There are three components in the diagram–A, B, and C.
States
Systems are parameterized, and these parameters can be modified. The parameters also determine how the system behaves. The same set of inputs might produce wildly different outcomes if the system state changes.
I should also make a distinction between states and inputs. Inputs are fed to a system, whereas states represent the internal configuration of a system. However, I can seek to manipulate inputs to achieve a desired system state (this is the premise of medicine, process engineering, etc.). For example, I can manipulate the condition of my body by controlling the dominant inputs like food, exercise, and sleep. A system receives an input, there is a response, and the subsequent configuration of the system after this interaction becomes the new state.

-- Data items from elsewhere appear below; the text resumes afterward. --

AGORA2 Streptococcus sanguinis SK36: Glycerophospholipid metabolism (part 1 of 2)
Organism: Streptococcus sanguinis SK36
186 reactions and 20 genes.

1. 14-methyl-hexa-decanoyl-ACP[acyl-carrier-protein] transferase, EC 2.3.1.180
   14-methyl-hexa-decanoyl-ACP + Coenzyme A ⇌ acyl carrier protein + fa12coa,Anteiso-C17:0 CoA Anteisoheptadecanoyl-CoA  (cytosol)
   Genes: g.1182.peg.331

2. 2-methylbutanoyl-CoA[acyl-carrier-protein] transferase, EC 2.3.1.180
   2-methylbutanoyl-CoA(4-) + acyl carrier protein ⇌ 2-methylbutanoyl-ACP,2-methylbutyryl-ACP + Coenzyme A  (cytosol)
   Genes: g.1182.peg.331

3. 12-methyl-tetra-decanoyl-ACP[acyl-carrier-protein] transferase, EC 2.3.1.180
   12-methyl-tetra-decanoyl-ACP + Coenzyme A ⇌ acyl carrier protein + fa4coa,Anteiso-C15:0 CoA Anteisopentadecanoyl-CoA  (cytosol)
   Genes: g.1182.peg.331

4. 2-methylpropionyl-CoA[acyl-carrier-protein] transferase, EC 2.3.1.180
   acyl carrier protein + isobutyryl-CoA(4-) ⇌ 2-methylpropionyl-ACP,isobutyryl-ACP + Coenzyme A  (cytosol)
   Genes: g.1182.peg.331

5. 14-methyl-pentadecanoyl-ACP[acyl-carrier-protein] transferase, EC 2.3.1.180
   14-methyl-pentadecanoyl-ACP + Coenzyme A ⇌ acyl carrier protein + fa6coa,Iso-C16:0 CoA Isohexadecanoyl-CoA  (cytosol)
   Genes: g.1182.peg.331

6. 15-methyl-hexa-decanoyl-ACP[acyl-carrier-protein] transferase, EC 2.3.1.180
   15-methyl-hexa-decanoyl-ACP + Coenzyme A ⇌ acyl carrier protein + fa11coa, Iso-C17:0 CoA Isoheptadecanoyl-CoA  (cytosol)
   Genes: g.1182.peg.331

7. 13-methyl-tetra-decanoyl-ACP[acyl-carrier-protein] transferase, EC 2.3.1.180
   13-methyl-tetra-decanoyl-ACP + Coenzyme A ⇌ acyl carrier protein + fa3coa,Iso-C15:0 CoA Isopentadecanoyl-CoA  (cytosol)
   Genes: g.1182.peg.331

8. 12-methyl-tridecanoyl-ACP[acyl-carrier-protein] transferase, EC 2.3.1.180
   12-methyl-tridecanoyl-ACP + Coenzyme A ⇌ acyl carrier protein + fa1coa,Iso-C14:0 CoA Isotetradecanoyl-CoA  (cytosol)
   Genes: g.1182.peg.331

9. 3-methylbutanoyl-CoA[acyl-carrier-protein] transferase, EC 2.3.1.180
   acyl carrier protein + Isovaleryl-CoA ⇌ 3-methylbutanoyl-ACP,isovaleryl-ACP + Coenzyme A  (cytosol)
   Genes: g.1182.peg.331

10. hexadecanoyl-ACP[acyl-carrier-protein] transferase, EC 2.3.1.180
   Coenzyme A + Palmitoyl-ACP (n-C16:0ACP) ⇌ acyl carrier protein + Palmitoyl-CoA (n-C16:0CoA)  (cytosol)
   Genes: g.1182.peg.331

11. stearyl-ACP[acyl-carrier-protein] transferase, EC 2.3.1.180
   Coenzyme A + Octadecanoyl-ACP (n-C18:0ACP) ⇌ acyl carrier protein + Stearoyl-CoA (n-C18:0CoA)  (cytosol)
   Genes: g.1182.peg.331

12. tetradecanoyl-ACP[acyl-carrier-protein] transferase, EC 2.3.1.180
   Coenzyme A + Myristoyl-ACP (n-C14:0ACP) ⇌ acyl carrier protein + Tetradecanoyl-CoA (n-C14:0CoA)  (cytosol)
   Genes: g.1182.peg.331

13. myristoyl-1-acylglycerol-3-phosphate O-acyltransferase, EC 2.3.1.51
   1-tetradecanoyl-sn-glycerol 3-phosphate + Tetradecanoyl-CoA (n-C14:0CoA) → Coenzyme A + 1,2-ditetradecanoyl-sn-glycerol 3-phosphate  (cytosol)
   Genes: g.1182.peg.1220

14. CDP-diacylglycerol synthetase (n-C14:0), EC 2.7.7.41
   CTP + proton + 1,2-ditetradecanoyl-sn-glycerol 3-phosphate → CDP-1,2-ditetradecanoylglycerol + Diphosphate  (cytosol)
   Genes: g.1182.peg.1240

15. Phosphatidylglycerol synthase (n-C14:0), EC 2.7.8.5
   CDP-1,2-ditetradecanoylglycerol + Glycerol 3-phosphate → CMP + proton + Phosphatidylglycerophosphate (ditetradecanoyl, n-C14:0)  (cytosol)
   Genes: g.1182.peg.1480

16. phosphatidylglycerol phosphate phosphatase (n-C14:0), EC 3.1.3.27
   Water + Phosphatidylglycerophosphate (ditetradecanoyl, n-C14:0) → Phosphatidylglycerol (ditetradecanoyl, n-C14:0) + hydrogenphosphate  (cytosol)
   Genes: g.1182.peg.1502

17. myristoyl-cardiolipin synthase, EC 2.7.8.-
   2 Phosphatidylglycerol (ditetradecanoyl, n-C14:0) ⇌ cardiolipin (tetratetradecanoyl, n-C14:0) + Glycerol  (cytosol)
   Genes: g.1182.peg.1075

18. palmitoyl-cardiolipin synthase, EC 2.7.8.-
   2 Phosphatidylglycerol (dihexadecanoyl, n-C16:0) ⇌ cardiolipin (tetrahexadecanoyl, n-C16:0) + Glycerol  (cytosol)
   Genes: g.1182.peg.1075

19. stearoyl-cardiolipin synthase, EC 2.7.8.-
   2 Phosphatidylglycerol (dioctadecanoyl, n-C18:0) ⇌ cardiolipin (tetraoctadecanoyl, n-C18:0) + Glycerol  (cytosol)
   Genes: g.1182.peg.1075

20. anteisopentadecanoyl-cardiolipin synthase, EC 2.7.8.-
   2 Phosphatidylglycerol (12-methyl-tetradecanoyl, anteiso-C15) ⇌ cardiolipin (12-methyl-tetradecanoyl, anteiso-C15) + Glycerol  (cytosol)
   Genes: g.1182.peg.1075

21. anteisoheptadecanoyl-cardiolipin synthase, EC 2.7.8.-
   2 Phosphatidylglycerol (14-methyl-hexadecanoyl, anteiso-C17) ⇌ cardiolipin (14-methyl-hexadecanoyl, anteiso-C17) + Glycerol  (cytosol)
   Genes: g.1182.peg.1075

22. isotetradecanoyl-cardiolipin synthase, EC 2.7.8.-
   2 Phosphatidylglycerol (12-methyltridecanoyl, iso-C14) ⇌ cardiolipin (12-methyl-tridecanoyl, iso-C14) + Glycerol  (cytosol)
   Genes: g.1182.peg.1075

23. isopentadecanoyl-cardiolipin synthase, EC 2.7.8.-
   2 Phosphatidylglycerol (13-methyltetradecanoyl, iso-C15) ⇌ cardiolipin (13-methyl-tetradecanoyl, iso-C15) + Glycerol  (cytosol)
   Genes: g.1182.peg.1075

24. isohexadecanoyl-cardiolipin synthase, EC 2.7.8.-
   2 Phosphatidylglycerol (14-methylpentadecanoyl, iso-C16) ⇌ cardiolipin (14-methyl-pentadecanoyl, iso-C16) + Glycerol  (cytosol)
   Genes: g.1182.peg.1075

25. isoheptadecanoyl-cardiolipin synthase, EC 2.7.8.-
   2 Phosphatidylglycerol (15-methyl-hexadecanoyl, iso-C17) ⇌ cardiolipin (15-methyl-hexadecanoyl, iso-C17) + Glycerol  (cytosol)
   Genes: g.1182.peg.1075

Each component in the diagram has an associated set of parameters, which come together to make up the state of the system.
Feedback Loops
Feedback loops are mechanisms that redirect system outputs as inputs for the future. Positive feedback loops occur when system output leads to an increase in input, which in turn leads to an even greater increase in output. These loops are often associated with fragility and can lead to runaway behavior. On the other hand, negative feedback loops attempt to reverse trends in the outcomes rather than reinforce them. These loops are often associated with stability and can help to regulate a system.
Constructive feedback loops tend to be negative feedback loops, such as the body’s thermoregulation mechanism, and are core mechanisms in self-correcting systems like machine learning algorithms and practitioners of personal development. Positive feedback loops tend to be destructive, the classic example being drug addiction.
But this is not always the case. One constructive positive feedback loop I have noticed is the relationship between learning and curiosity. A curious mind wants to learn, and upon learning, one discovers more things to know and becomes more curious.
There are several feedback loops in the diagram, demonstrating the different possibilities. The output of component A becomes an endogenous input to itself and combines with the feedback from Y3 to manipulate the X2 input. Additionally, Y3 feedback also connects with the endogenous output of component B to form the input to component C.
Example: The Anatomy of a Project Management System
Now that we understand the anatomy of a system, let's apply it to a real-world example: a project management system. A project management system can be broken down into several components: a project database, a task database, a goals database, and methodology templates. Inputs to the system include projects, tasks, project goals, deadlines, and methodologies. The output of the system is project completion and all the benefits that come with it. The state of the system includes the status of tasks, projects, and goals. A feedback mechanism could be project retrospectives, where lessons learned from the project are recorded and used to update the methodology templates, tasks, goals, and time management for subsequent projects.
Conclusion
Thinking about system anatomy forces us to be purposeful in designing our systems. We must consider what inputs and components are relevant, and how to incorporate constructive feedback loops to turn our systems into self-improving systems. To optimize a system, one requires a mental framework for defining the inner workings of that system. Understanding the anatomy of systems also provides a powerful mental model for comprehending complex topics in systems design, theory, and science. This, in turn, helps improve system proficiency and enables us to build more effective systems to elevate the well-being of conscious creatures.